В тот год французы ещё не экономили деньги на распространение своей культуры. Группу отвезли на автобусе в древнюю столицу Тур, в Орлеан, показали замки Луары, Версаль… Конечно. это незабываемо, но… По дороге из Орлеана шофёр включил радио, и Маруся впервые услышала «Индейское лето» Дассена. Вернее, самое начало, потому что всё остальное было заглушено громким хором педагогинь из Николаева; «Ты казала у субботу…» и так всю дорогу…
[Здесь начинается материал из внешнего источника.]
Thiamine biosynthesis in Thioalkalivibrio nitratireducens DSM 14787

Genome GCF_000321415.2 (Gammaproteobacteria); 6 of 11 orthologous groups present.

- ThiC, 4-amino-2-methyl-5-hydroxymethylpyrimidine (HMP) synthase ThiC (COG0422; EC 4.1.99.17): TVNIR_RS17845 (WP_015260482.1, 629 aa)
  5-amino-1-(5-phospho-beta-D-ribosyl)imidazole + S-adenosyl-L-methionine = 4-amino-2-methyl-5-(phosphooxymethyl)pyrimidine + CO + 5'-deoxyadenosine + formate + L-methionine + 3 H(+)
- ThiD, Hydroxymethylpyrimidine/phosphomethylpyrimidine kinase (COG0351; EC 2.7.1.49;EC 2.7.4.7): TVNIR_RS16355 (WP_015260187.1, 269 aa)
  4-amino-5-hydroxymethyl-2-methylpyrimidine + ATP = 4-amino-2-methyl-5-(phosphooxymethyl)pyrimidine + ADP + H(+); 4-amino-2-methyl-5-(phosphooxymethyl)pyrimidine + ATP = 4-amino-2-methyl-5-(diphosphooxymethyl)pyrimidine + ADP
- ThiS, Sulfur carrier protein ThiS (COG2104): TVNIR_RS17340 (WP_015260381.1, 71 aa)
- ThiE, Thiamine monophosphate synthase (COG0352; EC 2.5.1.3): TVNIR_RS12250 (WP_257720617.1, 315 aa), TVNIR_RS16360 (WP_043739858.1, 217 aa)
  (1) 2-[(2R,5Z)-2-carboxy-4-methylthiazol-5(2H)-ylidene]ethyl phosphate + 4-amino-2-methyl-5-(diphosphooxymethyl)pyrimidine + 2 H(+) = thiamine phosphate + CO2 + diphosphate. (2) 2-(2-carboxy-4-methylthiazol-5-yl)ethyl phosphate + 4-amino-2-methyl-5-(diphosphooxymethyl)pyrimidine + 2 H(+) = thiamine phosphate + CO2 + diphosphate. (3) 4-methyl-5-(2-phosphooxyethyl)-thiazole + 4-amino-2-methyl-5-(diphosphooxymethyl)pyrimidine + H(+) = thiamine phosphate + diphosphate
- ThiG, Thiazole synthase ThiGH, ThiG subunit (COG2022; EC 2.8.1.10): TVNIR_RS17335 (WP_015260380.1, 268 aa)
  [ThiS sulfur-carrier protein]-C-terminal-Gly-aminoethanethioate + 2-iminoacetate + 1-deoxy-D-xylulose 5-phosphate = [ThiS sulfur-carrier protein]-C-terminal Gly-Gly + 2-[(2R,5Z)-2-carboxy-4-methylthiazol-5(2H)-ylidene]ethyl phosphate + 2 H2O + H(+)
- ThiL, Thiamine monophosphate kinase (COG0611; EC 2.7.4.16): TVNIR_RS04605 (WP_015257818.1, 328 aa)
  thiamine phosphate + ATP = thiamine diphosphate + ADP
Not found in this genome: ThiI (COG0301), ThiH (COG1060), ThiM (COG2145), ThiN (COG1564), ThiR (COG1992)
Pathway: Vitamin B6 metabolism - Candidatus Haliotispira prima
KEGG pathway hpri00750
Organism: Candidatus Haliotispira prima (Prokaryotes > Bacteria > Spirochaetota > Haliotispira)
Only part of this genome's gene assignments is listed here.
Class: Metabolism > Metabolism of cofactors and vitamins

Reactions:
* 2-Oxo-3-hydroxy-4-phosphobutanoate <=> O-Phospho-4-hydroxy-L-threonine. O-Phospho-4-hydroxy-L-threonine + 2-Oxoglutarate <=> 2-Oxo-3-hydroxy-4-phosphobutanoate + L-Glutamate (R05085, EC 2.6.1.52). Catalysed by phosphoserine aminotransferase: serC (P0082_10970).
* D-Ribose 5-phosphate + D-Glyceraldehyde 3-phosphate + L-Glutamine => Pyridoxal phosphate. D-Ribose 5-phosphate + D-Glyceraldehyde 3-phosphate + L-Glutamine <=> Pyridoxal phosphate + L-Glutamate + 3 H2O + Orthophosphate (R10089, EC 4.3.3.6). Catalysed by pyridoxal 5'-phosphate synthase pdxS subunit: pdxS (P0082_11870); pyridoxal 5'-phosphate synthase pdxT subunit: pdxT (P0082_11875).
* O-Phospho-4-hydroxy-L-threonine => 4-Hydroxy-L-threonine. O-Phospho-4-hydroxy-L-threonine + H2O <=> 4-Hydroxy-L-threonine + Orthophosphate (R05086, EC 4.2.3.1). Catalysed by threonine synthase: thrC (P0082_10410).

Modules complete in this genome:
* Pyridoxal phosphate biosynthesis, R5P + glyceraldehyde-3P + glutamine => pyridoxal-P (M00916)
Peinf101Scf00962g05026, Peinf101Scf00797g05010, Peinf101Scf00645g08023, Peinf101Scf02707g00017, Peinf101Scf01326g04016, Peinf101Scf01065t01002, Peinf101Scf00459g03020, Peinf101Scf05096g00030, Peinf101Scf01254g03003, Peinf101Scf02469g00030, Peinf101Scf00190g07004, Peinf101Scf01734g04039, Peinf101Scf00187g01015, Peinf101Scf00405g17003, Peinf101Scf00015g01013, Peinf101Scf00032g00025, Peinf101Scf00578g05007, Peinf101Scf01206g00012, Peinf101Scf00197g16020, Peinf101Scf07196g00003, Peinf101Scf01853g07048, Peinf101Scf06099g00003, Peinf101Scf00236g07002, Peinf101Ctg13786446g00004, Peinf101Scf00424g01005,
Peinf101Scf00116g06003, Peinf101Scf04476g00007, Peinf101Scf00559g05003, Peinf101Scf00125g08020, Peinf101Scf01555g00020, Peinf101Scf07181g00001, Peinf101Scf00504g15012, Peinf101Scf00341g00003, Peinf101Scf12627g00003, Peinf101Scf00214g00008, Peinf101Scf00174g05011, Peinf101Scf02689g00001, Peinf101Scf02160t05001, Peinf101Scf01556g10006, Peinf101Scf00475g19020, Peinf101Scf03850g00015, Peinf101Scf00559g07014, Peinf101Scf00791g05031, Peinf101Scf00609g07006, Peinf101Scf00337g04006, Peinf101Scf00519g01009, Peinf101Scf00168g16020, Peinf101Scf00376g01016, Peinf101Scf01482g04039, Peinf101Scf02578g01014,
Peinf101Scf17090g00004, Peinf101Scf01142g04012, Peinf101Scf00256g12025, Peinf101Scf03570g00006, Peinf101Scf00614g04025, Peinf101Scf01943g00017, Peinf101Scf03511g01035, Peinf101Scf00500g08011, Peinf101Scf00418g03008, Peinf101Scf00073g08034, Peinf101Scf02712g01016, Peinf101Scf00871g08013, Peinf101Scf02759g01007, Peinf101Scf00078g05021, Peinf101Scf01468g06045, Peinf101Scf00132g12006, Peinf101Scf00660g01017, Peinf101Scf00650g07033, Peinf101Scf00445g08023, Peinf101Scf00879g08021, Peinf101Scf00001g23020, Peinf101Scf05157g00020, Peinf101Scf05168g00069, Peinf101Scf00364g10025, Peinf101Scf01262g05014,
Peinf101Scf00889g02026, Peinf101Scf00461g07020, Peinf101Scf01862g00021, Peinf101Scf00625g01012, Peinf101Scf00172g02010, Peinf101Scf00732g01019, Peinf101Scf00036g01003, Peinf101Scf00078g02019, Peinf101Scf01005g01017, Peinf101Scf01384g01002, Peinf101Scf00665g04005, Peinf101Scf00938g03010, Peinf101Ctg12946273g00001, Peinf101Scf01007g00006, Peinf101Scf01365g03019, Peinf101Scf00304g22002, Peinf101Scf00062g07017, Peinf101Scf00876g17001, Peinf101Scf02269g00020, Peinf101Scf00359g05019, Peinf101Scf01533g05089, Peinf101Scf00276g12026, Peinf101Scf00889g18032, Peinf101Scf00229g14025, Peinf101Scf00047g02006,
Peinf101Scf02339g09002, Peinf101Scf03631g00007, Peinf101Scf03307g00025, Peinf101Scf00461g06019, Peinf101Scf00570g05017, Peinf101Scf03593g00012, Peinf101Scf01734g00029, Peinf101Scf00264t05002, Peinf101Scf00944g02008, Peinf101Scf02481g00046, Peinf101Scf00889g13036, Peinf101Scf01202g00006, Peinf101Scf00122g03018, Peinf101Scf06552t00001, Peinf101Scf00972g01009, Peinf101Scf00675g05002, Peinf101Scf00969g01025, Peinf101Scf00784g06015, Peinf101Scf05095g01041, Peinf101Scf02107g02040, Peinf101Scf00442g06054, Peinf101Scf02495g00022, Peinf101Scf01748g00023, Peinf101Scf05124g00006, Peinf101Scf00562g02014,
Peinf101Scf01604g00017, Peinf101Scf01020g02037, Peinf101Scf00131g02017, Peinf101Scf01026t09003, Peinf101Scf00779g00018, Peinf101Scf00797g01010, Peinf101Scf00835g04008, Peinf101Scf00962g19012, Peinf101Scf00594g18015, Peinf101Scf01559g01017, Peinf101Scf02317g00015, Peinf101Scf01889g10003, Peinf101Ctg13440360g00001, Peinf101Scf00668g02012, Peinf101Scf00668g00011, Peinf101Scf00567g02054, Peinf101Scf00197g16021, Peinf101Scf00268g02005, Peinf101Scf00994g05022, Peinf101Scf00471g08026, Peinf101Scf02857g00010, Peinf101Scf00049g02005, Peinf101Scf00254g05020, Peinf101Scf00094g02025, Peinf101Ctg13558208g00001,
Peinf101Scf00782g04019, Peinf101Scf00178g01013, Peinf101Scf01205g03029, Peinf101Scf00303g16020, Peinf101Scf00889g03035, Peinf101Scf03600g00001, Peinf101Scf01822g00005, Peinf101Scf01329g10003, Peinf101Scf04463g00002, Peinf101Scf00887g00010, Peinf101Scf01186g07041, Peinf101Scf01273g00013, Peinf101Scf00762g12045, Peinf101Scf00562g01008, Peinf101Scf02728g00039, Peinf101Scf01044g03027, Peinf101Scf00239g12004, Peinf101Scf00180g02027, Peinf101Scf00713g02002, Peinf101Scf00962g10043, Peinf101Scf01358g00011, Peinf101Scf01155g01018, Peinf101Scf01336g03011, Peinf101Scf00418g11030, Peinf101Scf00675g01010,
Peinf101Scf01262g05017, Peinf101Scf01836g09022, Peinf101Scf00500g10037, Peinf101Scf00445g14011, Peinf101Scf04235g00002, Peinf101Scf00116g10020, Peinf101Scf02686g00014, Peinf101Scf00522g00009, Peinf101Scf01737g01007, Peinf101Scf00038g00006, Peinf101Scf00647g06004, Peinf101Scf00049g05019, Peinf101Scf02578g02002, Peinf101Scf00559g22029, Peinf101Scf00435g01021, Peinf101Scf03250g00014, Peinf101Scf00278g04021, Peinf101Scf00336g04003, Peinf101Scf01234g09001, Peinf101Scf00426g03009, Peinf101Scf00713g04006, Peinf101Scf00047g03002, Peinf101Scf00661g00020, Peinf101Scf00337g05041, Peinf101Scf00210g01003,
Peinf101Scf00264g00027, Peinf101Scf01065g01073, Peinf101Scf03220g00006, Peinf101Scf00661g00022, Peinf101Scf01035g00016, Peinf101Scf00466g00002, Peinf101Scf00057g02005, Peinf101Scf02764g00025, Peinf101Scf00930g05002, Peinf101Ctg13072005g00001, Peinf101Scf02689g01012, Peinf101Scf00132g09009, Peinf101Scf02137g00040, Peinf101Scf00545g06016, Peinf101Scf00049g13009, Peinf101Scf01317g03029, Peinf101Scf01016g03017, Peinf101Scf00585g00015, Peinf101Scf02591g00048, Peinf101Scf01533g05013, Peinf101Scf01786g00008, Peinf101Scf00536g08013, Peinf101Scf00336g01020, Peinf101Scf01234g09040, Peinf101Scf00889g19026,
Peinf101Scf00019g18027, Peinf101Scf00345g11024, Peinf101Scf00782g12031, Peinf101Scf00039g08012, Peinf101Scf00665g23015, Peinf101Scf00397g04015, Peinf101Scf00019g02022, Peinf101Scf00974g19002, Peinf101Scf00107g08022, Peinf101Scf00309g00013, Peinf101Scf01632g04017, Peinf101Scf00796g01042, Peinf101Scf02786g00008, Peinf101Scf01031g03003, Peinf101Scf00077g03015, Peinf101Scf00564g06021, Peinf101Scf00961g11015, Peinf101Scf00424g01017, Peinf101Scf01026t09002, Peinf101Scf01169g02001, Peinf101Scf00146g09022, Peinf101Scf00395g02033, Peinf101Scf02160g05035, Peinf101Scf01836g06018, Peinf101Scf00686g02015,
Pathway: Cysteine and methionine metabolism - Shewanella carassii
KEGG pathway scaa00270
Organism: Shewanella carassii (Prokaryotes > Bacteria > other Gammaproteobacteria > Shewanella)
Only part of this genome's gene assignments is listed here.
Class: Metabolism > Amino acid metabolism

Cysteine and methionine are sulfur-containing amino acids. Cysteine is synthesized from serine through different pathways in different organism groups. In bacteria and plants, cysteine is converted from serine (via acetylserine) by transfer of hydrogen sulfide. In animals, methionine-derived homocysteine is used as sulfur source and its condensation product with serine (cystathionine) is converted to cysteine. Cysteine is metabolized to pyruvate in multiple routes. Methionine is an essential amino acid, which animals cannot synthesize. In bacteria and plants, methionine is synthesized from aspartate. S-Adenosylmethionine (SAM), synthesized from methionine and ATP, is a methyl group donor in many important transfer reactions including DNA methylation for regulation of gene expression. SAM may also be used to regenerate methionine in the methionine salvage pathway.

Methionine biosynthesis, aspartate => homoserine => methionine (module M00017, complete in this genome):
(1) L-Aspartate => 4-Phospho-L-aspartate. ATP + L-Aspartate <=> ADP + 4-Phospho-L-aspartate (R00480, EC 2.7.2.4). Catalysed by aspartate kinase: lysC (TUM17387_07580), TUM17387_12550; bifunctional aspartokinase / homoserine dehydrogenase 1: thrA (TUM17387_11580); bifunctional aspartokinase / homoserine dehydrogenase 2: metL (TUM17387_33540).
(2) 4-Phospho-L-aspartate => L-Aspartate 4-semialdehyde. L-Aspartate 4-semialdehyde + Orthophosphate + NADP+ <=> 4-Phospho-L-aspartate + NADPH + H+ (R02291, EC 1.2.1.11). Catalysed by aspartate-semialdehyde dehydrogenase: asd (TUM17387_16840).
(3) L-Aspartate 4-semialdehyde <=> L-Homoserine. L-Homoserine + NAD+ <=> L-Aspartate 4-semialdehyde + NADH + H+ (R01773, EC 1.1.1.3). Catalysed by bifunctional aspartokinase / homoserine dehydrogenase 1: thrA; bifunctional aspartokinase / homoserine dehydrogenase 2: metL. Alternatively: L-Homoserine + NADP+ <=> L-Aspartate 4-semialdehyde + NADPH + H+ (R01775, EC 1.1.1.3). Catalysed by bifunctional aspartokinase / homoserine dehydrogenase 1: thrA; bifunctional aspartokinase / homoserine dehydrogenase 2: metL.
(4) L-Homoserine <=> O-Succinyl-L-homoserine. Succinyl-CoA + L-Homoserine <=> CoA + O-Succinyl-L-homoserine (R01777, EC 2.3.1.46). Catalysed by homoserine O-acetyltransferase/O-succinyltransferase: TUM17387_22070; homoserine O-succinyltransferase/O-acetyltransferase: metA (TUM17387_25910).
(5) O-Succinyl-L-homoserine => L-Cystathionine. O-Succinyl-L-homoserine + L-Cysteine <=> L-Cystathionine + Succinate (R03260, EC 2.5.1.48). Catalysed by cystathionine gamma-synthase: metB (TUM17387_33550).
(6) From the product of step 3: L-Homoserine => O-Phospho-L-homoserine. ATP + L-Homoserine <=> ADP + O-Phospho-L-homoserine (R01771, EC 2.7.1.39). Catalysed by homoserine kinase: thrB (TUM17387_11590).
(7) O-Phospho-L-homoserine => L-Cystathionine. Reaction R13363. No gene of this genome is placed on this step.
(8) L-Cystathionine => L-Homocysteine. L-Cystathionine + H2O <=> L-Homocysteine + Ammonia + Pyruvate (R01286, EC 4.4.1.13). Catalysed by cysteine-S-conjugate beta-lyase: metC (TUM17387_22560).
(9) L-Homocysteine => L-Methionine. 5-Methyltetrahydrofolate + L-Homocysteine <=> Tetrahydrofolate + L-Methionine (R00946, EC 2.1.1.13). Catalysed by 5-methyltetrahydrofolate--homocysteine methyltransferase: metH (TUM17387_32420). Alternatively: 5-Methyltetrahydropteroyltri-L-glutamate + L-Homocysteine <=> Tetrahydropteroyltri-L-glutamate + L-Methionine (R04405, EC 2.1.1.14). Catalysed by 5-methyltetrahydropteroyltriglutamate--homocysteine methyltransferase: metE (TUM17387_08750).

Cysteine biosynthesis, serine => cysteine (module M00021, complete in this genome):
(1) L-Serine <=> O-Acetyl-L-serine. L-Serine + Acetyl-CoA <=> O-Acetyl-L-serine + CoA (R00586, EC 2.3.1.30). Catalysed by serine O-acetyltransferase: cysE (TUM17387_14980).
(2) O-Acetyl-L-serine + Hydrogen sulfide => L-Cysteine. O-Acetyl-L-serine + Hydrogen sulfide <=> L-Cysteine + Acetate (R00897, EC 2.5.1.47). Catalysed by cysteine synthase: cysK (TUM17387_17780), TUM17387_18580.

Cysteine biosynthesis, methionine => cysteine (module M00609, partly present):
(1) L-Methionine => S-Adenosyl-L-methionine. Orthophosphate + Diphosphate + S-Adenosyl-L-methionine <=> ATP + L-Methionine + H2O (R00177, EC 2.5.1.6). Catalysed by S-adenosylmethionine synthetase: metK (TUM17387_30740).
(2) S-Adenosyl-L-methionine => S-Adenosyl-L-homocysteine. Reaction R10404. No gene of this genome is placed on this step.
(3) S-Adenosyl-L-homocysteine => S-Ribosyl-L-homocysteine. S-Adenosyl-L-homocysteine + H2O <=> S-Ribosyl-L-homocysteine + Adenine (R00194, EC 3.2.2.9). Catalysed by adenosylhomocysteine nucleosidase: mtnN (TUM17387_11060).
(4) S-Ribosyl-L-homocysteine => L-Homocysteine. S-Ribosyl-L-homocysteine <=> (S)-4,5-Dihydroxypentane-2,3-dione + L-Homocysteine (R01291, EC 4.4.1.21). Catalysed by S-ribosylhomocysteine lyase: luxS (TUM17387_10600).
(5) L-Homocysteine => L-Cystathionine. Reaction R10305. No gene of this genome is placed on this step.
(6) L-Cystathionine <=> L-Cysteine. Reaction R01001. No gene of this genome is placed on this step.

Further reactions:
S-Adenosyl-L-methionine => S-Adenosylmethioninamine. S-Adenosyl-L-methionine + H+ <=> S-Adenosylmethioninamine + CO2 (R00178, EC 4.1.1.50). Catalysed by S-adenosylmethionine decarboxylase: speD (TUM17387_22000).
S-Adenosylmethioninamine => 5'-Methylthioadenosine. S-Adenosylmethioninamine + Putrescine <=> 5'-Methylthioadenosine + Spermidine (R01920, EC 2.5.1.16). Catalysed by spermidine synthase: speE_1 (TUM17387_22020), speE_2 (TUM17387_31830).
5'-Methylthioadenosine => 5-Methylthio-D-ribose. 5'-Methylthioadenosine + H2O <=> Adenine + 5-Methylthio-D-ribose (R01401, EC 3.2.2.9). Catalysed by adenosylhomocysteine nucleosidase: mtnN.
5'-Methylthioadenosine => S-Methyl-5-thio-D-ribose 1-phosphate. 5'-Methylthioadenosine + Orthophosphate <=> Adenine + S-Methyl-5-thio-D-ribose 1-phosphate (R01402, EC 2.4.2.28). Catalysed by purine-nucleoside/S-methyl-5'-thioadenosine phosphorylase / adenosine deaminase: yfiH (TUM17387_09130).
2,3-Diketo-5-methylthiopentyl-1-phosphate => 1,2-Dihydroxy-5-(methylthio)pent-1-en-3-one. 2,3-Diketo-5-methylthiopentyl-1-phosphate + H2O <=> 1,2-Dihydroxy-5-(methylthio)pent-1-en-3-one + Orthophosphate (R07395, EC 3.1.3.77). Catalysed by enolase-phosphatase E1: mtnC (TUM17387_37630).
S-Adenosyl-L-methionine => S-Adenosyl-L-homocysteine. S-Adenosyl-L-methionine + DNA cytosine <=> S-Adenosyl-L-homocysteine + 5-Methylcytosine in DNA (R04858, EC 2.1.1.37). Catalysed by DNA (cytosine-5)-methyltransferase 1: TUM17387_24880.
L-Methionine => Methanethiol. L-Methionine + H2O <=> Methanethiol + Ammonia + 2-Oxobutanoate (R00654, EC 4.4.1.11). Catalysed by methionine-gamma-lyase: mdeA (TUM17387_24990).
Methanethiol => L-Methionine. O-Acetyl-L-homoserine + Methanethiol <=> L-Methionine + Acetate (R00651, EC 2.5.1.49). Catalysed by O-acetylhomoserine (thiol)-lyase: metY (TUM17387_30480).
L-Homoserine => O-Acetyl-L-homoserine. Acetyl-CoA + L-Homoserine <=> CoA + O-Acetyl-L-homoserine (R01776, EC 2.3.1.31). Catalysed by homoserine O-acetyltransferase/O-succinyltransferase: TUM17387_22070; homoserine O-succinyltransferase/O-acetyltransferase: metA.
O-Acetyl-L-homoserine => L-Homocysteine. O-Acetyl-L-homoserine + Hydrogen sulfide <=> L-Homocysteine + Acetate (R01287, EC 2.5.1.49). Catalysed by O-acetylhomoserine (thiol)-lyase: metY.
O-Acetyl-L-homoserine => L-Homocysteine. O-Acetyl-L-homoserine + Thiosulfate + Thioredoxin + H+ <=> L-Homocysteine + Sulfite + Thioredoxin disulfide + Acetate (R02026). Catalysed by cystathionine gamma-synthase: metB; O-acetylhomoserine (thiol)-lyase: metY.
O-Acetyl-L-homoserine => L-Cystathionine. O-Acetyl-L-homoserine + L-Cysteine <=> L-Cystathionine + Acetate (R03217, EC 2.5.1.48). Catalysed by cystathionine gamma-synthase: metB.
O-Succinyl-L-homoserine => 2-Oxobutanoate. O-Succinyl-L-homoserine + H2O <=> 2-Oxobutanoate + Succinate + Ammonia (R00999, EC 2.5.1.48). Catalysed by cystathionine gamma-synthase: metB.
2-Oxobutanoate <=> (S)-2-Aminobutanoate. (S)-2-Aminobutanoate + 2-Oxoglutarate <=> 2-Oxobutanoate + L-Glutamate (R10991, EC 2.6.1.42). Catalysed by branched-chain amino acid aminotransferase: ilvE (TUM17387_03080).
(S)-2-Aminobutanoate => gamma-L-Glutamyl-L-2-aminobutyrate. ATP + L-Glutamate + (S)-2-Aminobutanoate <=> ADP + Orthophosphate + gamma-L-Glutamyl-L-2-aminobutyrate (R10993, EC 6.3.2.2). Catalysed by glutamate---cysteine ligase: gshA (TUM17387_27230).
O-Succinyl-L-homoserine => L-Homocysteine. O-Succinyl-L-homoserine + Hydrogen sulfide <=> L-Homocysteine + Succinate (R01288, EC 2.5.1.48). Catalysed by cystathionine gamma-synthase: metB.
L-Cysteine <=> Pyruvate. L-Cysteine + H2O <=> Hydrogen sulfide + Pyruvate + Ammonia (R00782, EC 4.4.1.13). Catalysed by cysteine-S-conjugate beta-lyase: metC.
3-Sulfino-L-alanine => 3-Sulfinylpyruvate. 3-Sulfino-L-alanine + 2-Oxoglutarate <=> 3-Sulfinylpyruvate + L-Glutamate (R02619, EC 2.6.1.1). Catalysed by aspartate aminotransferase: aspC_1 (TUM17387_19490), aspC_2 (TUM17387_19790).
Mercaptopyruvate => Pyruvate. Mercaptopyruvate + Thioredoxin <=> Hydrogen sulfide + Pyruvate + Thioredoxin disulfide (R03105, EC 2.8.1.2). Catalysed by thiosulfate/3-mercaptopyruvate sulfurtransferase: sseA (TUM17387_16360).
L-Cysteine <=> Mercaptopyruvate. L-Cysteine + 2-Oxoglutarate <=> Mercaptopyruvate + Glutamate (R00896, EC 2.6.1.1). Catalysed by aspartate aminotransferase: aspC_1, aspC_2.
L-Cysteate <=> 3-Sulfopyruvate. L-Cysteate + 2-Oxoglutarate <=> 3-Sulfopyruvate + L-Glutamate (R02433, EC 2.6.1.1). Catalysed by aspartate aminotransferase: aspC_1, aspC_2.
L-Cystine => Thiocysteine. L-Cystine + H2O <=> Pyruvate + Ammonia + Thiocysteine (R02408, EC 4.4.1.13). Catalysed by cysteine-S-conjugate beta-lyase: metC.
L-Serine => Dehydroalanine. L-Serine <=> Dehydroalanine + H2O (R00590, EC 4.3.1.17). Catalysed by L-serine dehydratase: sdaA (TUM17387_15340), sdaA-1 (TUM17387_30770).
O-Phospho-L-serine <=> 3-Phosphonooxypyruvate. O-Phospho-L-serine + 2-Oxoglutarate <=> 3-Phosphonooxypyruvate + L-Glutamate (R04173, EC 2.6.1.52). Catalysed by phosphoserine aminotransferase: serC (TUM17387_19480).
3-Phosphonooxypyruvate <=> 3-Phospho-D-glycerate. 3-Phospho-D-glycerate + NAD+ <=> 3-Phosphonooxypyruvate + NADH + H+ (R01513, EC 1.1.1.95). Catalysed by D-3-phosphoglycerate dehydrogenase / 2-oxoglutarate reductase: serA (TUM17387_08240).
O-Phospho-L-serine => L-Cysteine. O-Phospho-L-serine + Hydrogen sulfide <=> L-Cysteine + Orthophosphate (R07274, EC 2.5.1.47). Catalysed by cysteine synthase: cysK, TUM17387_18580.
L-Methionine S-oxide => L-Methionine. L-Methionine + Thioredoxin disulfide + H2O <=> L-Methionine S-oxide + Thioredoxin (R02025, EC 1.8.4.14). Catalysed by L-methionine (R)-S-oxide reductase: yebR (TUM17387_17960).
(2R)-3-Sulfolactate <=> 3-Sulfopyruvate. (2R)-3-Sulfolactate + NAD+ <=> 3-Sulfopyruvate + NADH + H+ (R07136, EC 1.1.1.37). Catalysed by malate dehydrogenase: mdh (TUM17387_29800).

Modules complete in this genome:
Cysteine biosynthesis, serine => cysteine (M00021)
Methionine biosynthesis, aspartate => homoserine => methionine (M00017)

Нет, глоток свободы всё-таки, был. Во первых, руководители дважды сводили всю группу в кинематограф: один раз на «Эмманюэль», другой раз на «Ночь оживших мертвецов». И ещё один поход был знаменателен. Вся пятёрка во главе с голубоглазым комсомольцем отправилась вечером на пляс Пигаль. Для ознакомления. Тесно прижавшись друг к другу, советские молодые люди с ужасом рассматривали зазывные рекламы стриптиз клубов и стоящих в тесных переулках женщин, некоторых в школьной форме не по возрасту. В какой-то момент обнаружилась пропажа главной опоры комсомольской ячейки – единственной особы мужского пола. Маруся, как самая отважная, вызвалась вернуться и найти пропавшего. Но стоило ей отойти от группы, как от стены отделился седой импозантный незнакомец, который схватил Марусю за руку с криком: – Я вас ангажирую! Может, это была сама судьба, но у Маруси не было времени на размышления, в конце концов, блядью можно быть и на родине, кто знает, что лучше? Она рванулась, пробежала несколько метров и обнаружила комсомольца, стоящего без признаков сознания в центре магазина секс игрушек. Хозяин магазина в это же время не отрывался от чёрно-белого телевизора, по которому транслировали советский фильм про войну. Потрясённый юноша был водворён в группу и всё, как всегда закончилось в 11 вечера тотальным контролем. Но, товарищи, не на тех напали! Не могла Маруся так бессобытийно провести две недели в Париже. Вот же оно было тут, рядом, на соседней улице! Праздник, который всегда с тобой!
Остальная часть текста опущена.